*** Opening Data records ***
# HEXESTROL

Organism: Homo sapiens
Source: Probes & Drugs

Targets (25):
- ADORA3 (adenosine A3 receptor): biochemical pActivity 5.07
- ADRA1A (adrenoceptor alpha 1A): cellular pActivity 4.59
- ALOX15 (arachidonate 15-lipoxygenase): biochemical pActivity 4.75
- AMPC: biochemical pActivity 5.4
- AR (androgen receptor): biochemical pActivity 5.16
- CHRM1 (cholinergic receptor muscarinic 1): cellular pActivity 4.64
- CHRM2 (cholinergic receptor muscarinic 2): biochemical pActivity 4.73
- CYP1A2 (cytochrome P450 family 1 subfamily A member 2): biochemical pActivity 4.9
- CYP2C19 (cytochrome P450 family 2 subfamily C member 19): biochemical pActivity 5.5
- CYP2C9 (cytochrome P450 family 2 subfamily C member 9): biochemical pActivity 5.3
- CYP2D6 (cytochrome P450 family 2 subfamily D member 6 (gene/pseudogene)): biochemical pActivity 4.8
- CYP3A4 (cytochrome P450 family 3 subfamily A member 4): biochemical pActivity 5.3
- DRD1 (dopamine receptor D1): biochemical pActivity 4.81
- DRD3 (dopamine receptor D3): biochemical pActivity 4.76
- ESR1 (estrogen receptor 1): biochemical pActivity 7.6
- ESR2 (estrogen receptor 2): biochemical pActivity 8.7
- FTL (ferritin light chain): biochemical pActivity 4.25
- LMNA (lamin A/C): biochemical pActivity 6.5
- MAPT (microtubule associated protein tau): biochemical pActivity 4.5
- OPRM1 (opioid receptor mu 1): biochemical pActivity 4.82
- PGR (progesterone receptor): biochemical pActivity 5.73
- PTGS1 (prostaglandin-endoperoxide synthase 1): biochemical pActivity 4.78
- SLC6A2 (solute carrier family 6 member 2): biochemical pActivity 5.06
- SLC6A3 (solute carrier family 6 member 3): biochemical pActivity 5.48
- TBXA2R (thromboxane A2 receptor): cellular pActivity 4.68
*** Closing Data records ***
*** Opening Data records ***
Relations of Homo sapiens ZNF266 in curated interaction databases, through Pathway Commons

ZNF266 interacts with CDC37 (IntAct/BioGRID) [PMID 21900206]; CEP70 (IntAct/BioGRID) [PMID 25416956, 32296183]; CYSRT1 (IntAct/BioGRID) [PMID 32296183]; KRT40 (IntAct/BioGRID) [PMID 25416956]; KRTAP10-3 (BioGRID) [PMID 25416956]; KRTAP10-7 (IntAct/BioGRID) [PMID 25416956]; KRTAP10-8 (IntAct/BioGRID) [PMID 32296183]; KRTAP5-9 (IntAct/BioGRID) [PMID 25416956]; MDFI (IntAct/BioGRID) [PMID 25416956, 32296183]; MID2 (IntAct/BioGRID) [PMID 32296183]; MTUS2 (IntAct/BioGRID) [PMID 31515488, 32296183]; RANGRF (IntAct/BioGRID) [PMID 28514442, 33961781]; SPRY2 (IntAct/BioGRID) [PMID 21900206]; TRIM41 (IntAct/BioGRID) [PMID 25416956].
*** Closing Data records ***
● Assignment: What is needed is an exact copy of the lines above, from the one containing "- CYP2C9 (cytochrome" through the one containing "- ESR1 (estrogen", with nothing added.

● Response:
- CYP2C9 (cytochrome P450 family 2 subfamily C member 9): biochemical pActivity 5.3
- CYP2D6 (cytochrome P450 family 2 subfamily D member 6 (gene/pseudogene)): biochemical pActivity 4.8
- CYP3A4 (cytochrome P450 family 3 subfamily A member 4): biochemical pActivity 5.3
- DRD1 (dopamine receptor D1): biochemical pActivity 4.81
- DRD3 (dopamine receptor D3): biochemical pActivity 4.76
- ESR1 (estrogen receptor 1): biochemical pActivity 7.6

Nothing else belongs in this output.